## Exercise aim:
Both the line with "3. UTP <=> CTP." and the line with "4. CTP <=> CDP." in the records below must appear in the output, along with every line between them, exactly and with nothing added.

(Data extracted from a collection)
Mycolic acid biosynthesis, meromycolic acid + alpha-carboxyacyl-CoA + trehalose => TMM => TDM/mAGP/GMM (module M00887, complete in this genome)
1. Very-long-chain acyl-CoA <=> Very-long-chain alpha-carboxyacyl-CoA. ATP + Very-long-chain acyl-CoA + HCO3- <=> ADP + Orthophosphate + Very-long-chain alpha-carboxyacyl-CoA (R13256, EC 6.4.1.-). Catalysed by acetyl-CoA/propionyl-CoA/long-chain acyl-CoA carboxylase, biotin carboxylase, biotin carboxyl carrier protein: MPOR_19050; long-chain acyl-CoA carboxylase carboxyl transferase subunit: MPOR_02530; propionyl-CoA/long-chain acyl-CoA carboxylase carboxyl transferase subunit: MPOR_19480; acyl-CoA carboxylase epsilon subunit: MPOR_19470.
2. New starting compound: Meromycolic acid <=> Meromycoloyl-[acp Pks13]. ATP + Meromycolic acid + Acyl-carrier protein <=> AMP + Diphosphate + Meromycoloyl-[acp Pks13] (R13274, EC 6.2.1.-). Catalysed by fatty acyl-AMP ligase FadD32: MPOR_02550.
3. Meromycoloyl-[acp Pks13] + Very-long-chain alpha-carboxyacyl-CoA + alpha,alpha-Trehalose <=> Trehalose mycolic-beta-ketoester. Meromycoloyl-[acp] + Very-long-chain alpha-carboxyacyl-CoA + alpha,alpha-Trehalose <=> Trehalose mycolic-beta-ketoester + CoA + CO2 + Acyl-carrier protein (R13275). Catalysed by polyketide synthase 13: MPOR_02540.
4. Trehalose mycolic-beta-ketoester <=> Trehalose monomycolate. Trehalose monomycolate + NADP+ <=> Trehalose mycolic-beta-ketoester + NADPH + H+ (R13276). Catalysed by mycolic acid reductase: MPOR_42320.
5. Trehalose monomycolate <=> Trehalose dimycolate. 2 Trehalose monomycolate <=> alpha,alpha-Trehalose + Trehalose dimycolate (R13277, EC 2.3.1.122). Catalysed by diacylglycerol O-acyltransferase / trehalose O-mycolyltransferase / mycolyltransferase Ag85: fbpB_1 (MPOR_02590), MPOR_14780, fbpB_2 (MPOR_22260), MPOR_34010, fbpC_2 (MPOR_35040).
6. From the product of step 4: Trehalose monomycolate <=> mAGP. Trehalose monomycolate + AGP <=> alpha,alpha-Trehalose + mAGP (R13278, EC 2.3.1.-). Catalysed by diacylglycerol O-acyltransferase / trehalose O-mycolyltransferase / mycolyltransferase Ag85: fbpB_1, MPOR_14780, fbpB_2, MPOR_34010, fbpC_2.
7. From the product of step 4: Trehalose monomycolate + D-Glucose <=> Glucose monomycolate. Trehalose monomycolate + D-Glucose <=> alpha,alpha-Trehalose + Glucose monomycolate (R13280, EC 2.3.1.-). Catalysed by diacylglycerol O-acyltransferase / trehalose O-mycolyltransferase / mycolyltransferase Ag85: fbpB_1, MPOR_14780, fbpB_2, MPOR_34010, fbpC_2.

Ornithine biosynthesis, glutamate => ornithine (module M00028, complete in this genome)
1. L-Glutamate <=> N-Acetyl-L-glutamate. Acetyl-CoA + L-Glutamate <=> CoA + N-Acetyl-L-glutamate (R00259, EC 2.3.1.1). Catalysed by amino-acid N-acetyltransferase: MPOR_27110; glutamate N-acetyltransferase / amino-acid N-acetyltransferase: argJ (MPOR_32010); N-acetylglutamate synthase: MPOR_10730.
2. N-Acetyl-L-glutamate <=> N-Acetyl-L-glutamate 5-phosphate. ATP + N-Acetyl-L-glutamate <=> ADP + N-Acetyl-L-glutamate 5-phosphate (R02649, EC 2.7.2.8). Catalysed by acetylglutamate kinase: argB (MPOR_32020).
3. N-Acetyl-L-glutamate 5-phosphate <=> N-Acetyl-L-glutamate 5-semialdehyde. N-Acetyl-L-glutamate 5-semialdehyde + Orthophosphate + NADP+ <=> N-Acetyl-L-glutamate 5-phosphate + NADPH + H+ (R03443, EC 1.2.1.38). Catalysed by N-acetyl-gamma-glutamyl-phosphate reductase: argC (MPOR_32000).
4. N-Acetyl-L-glutamate 5-semialdehyde <=> N-Acetylornithine. N-Acetylornithine + 2-Oxoglutarate <=> N-Acetyl-L-glutamate 5-semialdehyde + L-Glutamate (R02283, EC 2.6.1.11). Catalysed by acetylornithine/N-succinyldiaminopimelate aminotransferase: argD.
5. N-Acetylornithine <=> L-Ornithine. N-Acetylornithine + L-Glutamate <=> L-Ornithine + N-Acetyl-L-glutamate (R02282, EC 2.3.1.35). Catalysed by glutamate N-acetyltransferase / amino-acid N-acetyltransferase: argJ.

Guanine ribonucleotide biosynthesis, IMP => GDP,GTP (module M00050, complete in this genome)
1. IMP <=> Xanthosine 5'-phosphate. IMP + NAD+ + H2O <=> Xanthosine 5'-phosphate + NADH + H+ (R01130, EC 1.1.1.205). Catalysed by IMP dehydrogenase: guaB (MPOR_17570), MPOR_17580.
2. Xanthosine 5'-phosphate <=> GMP. ATP + Xanthosine 5'-phosphate + Ammonia <=> AMP + Diphosphate + GMP (R01230, EC 6.3.5.2). Catalysed by GMP synthase (glutamine-hydrolysing): guaA (MPOR_17620), MPOR_34790. Alternatively: ATP + Xanthosine 5'-phosphate + L-Glutamine + H2O <=> AMP + Diphosphate + GMP + L-Glutamate (R01231, EC 6.3.5.2). Catalysed by GMP synthase (glutamine-hydrolysing): guaA, MPOR_34790.
3. GMP <=> GDP. ATP + GMP <=> ADP + GDP (R00332, EC 2.7.4.8). Catalysed by guanylate kinase: gmk (MPOR_29840).
4. GDP <=> GTP. ATP + GDP <=> ADP + GTP (R00330, EC 2.7.4.6). Catalysed by nucleoside-diphosphate kinase: ndk.

Pyrimidine ribonucleotide biosynthesis, UMP => UDP/UTP,CDP/CTP (module M00052, complete in this genome)
1. UMP <=> UDP. ATP + UMP <=> ADP + UDP (R00158, EC 2.7.4.22). Catalysed by uridylate kinase: pyrH (MPOR_25480).
2. UDP <=> UTP. ATP + UDP <=> ADP + UTP (R00156, EC 2.7.4.6). Catalysed by nucleoside-diphosphate kinase: ndk.
3. UTP <=> CTP. ATP + UTP + Ammonia <=> ADP + Orthophosphate + CTP (R00571, EC 6.3.4.2). Catalysed by CTP synthase: pyrG (MPOR_32260). Alternatively: ATP + UTP + L-Glutamine + H2O <=> ADP + Orthophosphate + CTP + L-Glutamate (R00573, EC 6.3.4.2). Catalysed by CTP synthase: pyrG.
4. CTP <=> CDP. ATP + CDP <=> ADP + CTP (R00570, EC 2.7.4.6). Catalysed by nucleoside-diphosphate kinase: ndk.

Ectoine biosynthesis, aspartate => ectoine (module M00033, complete in this genome)
1. L-Aspartate <=> 4-Phospho-L-aspartate. Reaction R00480 (ask), as in step 1 of module M00016.
2. 4-Phospho-L-aspartate <=> L-Aspartate 4-semialdehyde. Reaction R02291 (asd), as in step 2 of module M00016.
3. L-Aspartate 4-semialdehyde <=> L-2,4-Diaminobutanoate. L-Glutamate + L-Aspartate 4-semialdehyde <=> 2-Oxoglutarate + L-2,4-Diaminobutanoate (R06977, EC 2.6.1.76). Catalysed by diaminobutyrate-2-oxoglutarate transaminase: ectB (MPOR_18010).
4. L-2,4-Diaminobutanoate <=> N(gamma)-Acetyldiaminobutyrate. L-2,4-Diaminobutanoate + Acetyl-CoA <=> N(gamma)-Acetyldiaminobutyrate + CoA (R06978, EC 2.3.1.178). Catalysed by L-2,4-diaminobutyric acid acetyltransferase: ectA (MPOR_18020).
5. N(gamma)-Acetyldiaminobutyrate <=> Ectoine. N(gamma)-Acetyldiaminobutyrate <=> H2O + Ectoine (R06979, EC 4.2.1.108). Catalysed by L-ectoine synthase: ectC (MPOR_18000).

NAD biosynthesis, aspartate => quinolinate => NAD (module M00115, complete in this genome)
1. L-Aspartate <=> Iminoaspartate. L-Aspartate + Oxygen <=> Iminoaspartate + Hydrogen peroxide (R00481, EC 1.4.3.16). Catalysed by L-aspartate oxidase: nadB (MPOR_31090).
2. Iminoaspartate <=> Quinolinate. Quinolinate + 2 H2O + Orthophosphate <=> Iminoaspartate + Glycerone phosphate (R04292, EC 2.5.1.72). Catalysed by quinolinate synthase: nadA (MPOR_31080).
3. Quinolinate <=> Nicotinate D-ribonucleotide. Nicotinate D-ribonucleotide + Diphosphate + CO2 <=> Quinolinate + 5-Phospho-alpha-D-ribose 1-diphosphate (R03348, EC 2.4.2.19). Catalysed by nicotinate-nucleotide pyrophosphorylase (carboxylating): nadC (MPOR_31100).
4. Nicotinate D-ribonucleotide <=> Deamino-NAD+. ATP + Nicotinate D-ribonucleotide <=> Diphosphate + Deamino-NAD+ (R03005, EC 2.7.7.18). Catalysed by nicotinate-nucleotide adenylyltransferase: nadD (MPOR_40840).
5. Deamino-NAD+ <=> NAD+. ATP + Deamino-NAD+ + L-Glutamine + H2O <=> AMP + Diphosphate + NAD+ + L-Glutamate (R00257, EC 6.3.5.1). Catalysed by NAD+ synthase (glutamine-hydrolysing): nadE (MPOR_40940).

Coenzyme A biosynthesis, pantothenate => CoA (module M00120, complete in this genome)
1. Pantothenate <=> D-4'-Phosphopantothenate. ATP + Pantothenate <=> ADP + D-4'-Phosphopantothenate (R03018, EC 2.7.1.33). Catalysed by type I pantothenate kinase: coaA (MPOR_47220); type III pantothenate kinase: MPOR_00120, coaX (MPOR_54610).
2. D-4'-Phosphopantothenate <=> (R)-4'-Phosphopantothenoyl-L-cysteine. CTP + D-4'-Phosphopantothenate + L-Cysteine <=> CMP + Diphosphate + (R)-4'-Phosphopantothenoyl-L-cysteine (R04231, EC 6.3.2.5). Catalysed by phosphopantothenoylcysteine decarboxylase / phosphopantothenate---cysteine ligase: coaBC (MPOR_29860).
3. (R)-4'-Phosphopantothenoyl-L-cysteine <=> Pantetheine 4'-phosphate. (R)-4'-Phosphopantothenoyl-L-cysteine <=> Pantetheine 4'-phosphate + CO2 (R03269, EC 4.1.1.36). Catalysed by phosphopantothenoylcysteine decarboxylase / phosphopantothenate---cysteine ligase: coaBC.
4. Pantetheine 4'-phosphate <=> Dephospho-CoA. ATP + Pantetheine 4'-phosphate <=> Diphosphate + Dephospho-CoA (R03035, EC 2.7.7.3). Catalysed by pantetheine-phosphate adenylyltransferase: coaD (MPOR_24990).
5. Dephospho-CoA <=> CoA. ATP + Dephospho-CoA <=> ADP + CoA (R00130, EC 2.7.1.24). Catalysed by dephospho-CoA kinase: coaE (MPOR_31750).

## Task answer:
3. UTP <=> CTP. ATP + UTP + Ammonia <=> ADP + Orthophosphate + CTP (R00571, EC 6.3.4.2). Catalysed by CTP synthase: pyrG (MPOR_32260). Alternatively: ATP + UTP + L-Glutamine + H2O <=> ADP + Orthophosphate + CTP + L-Glutamate (R00573, EC 6.3.4.2). Catalysed by CTP synthase: pyrG.
4. CTP <=> CDP. ATP + CDP <=> ADP + CTP (R00570, EC 2.7.4.6). Catalysed by nucleoside-diphosphate kinase: ndk.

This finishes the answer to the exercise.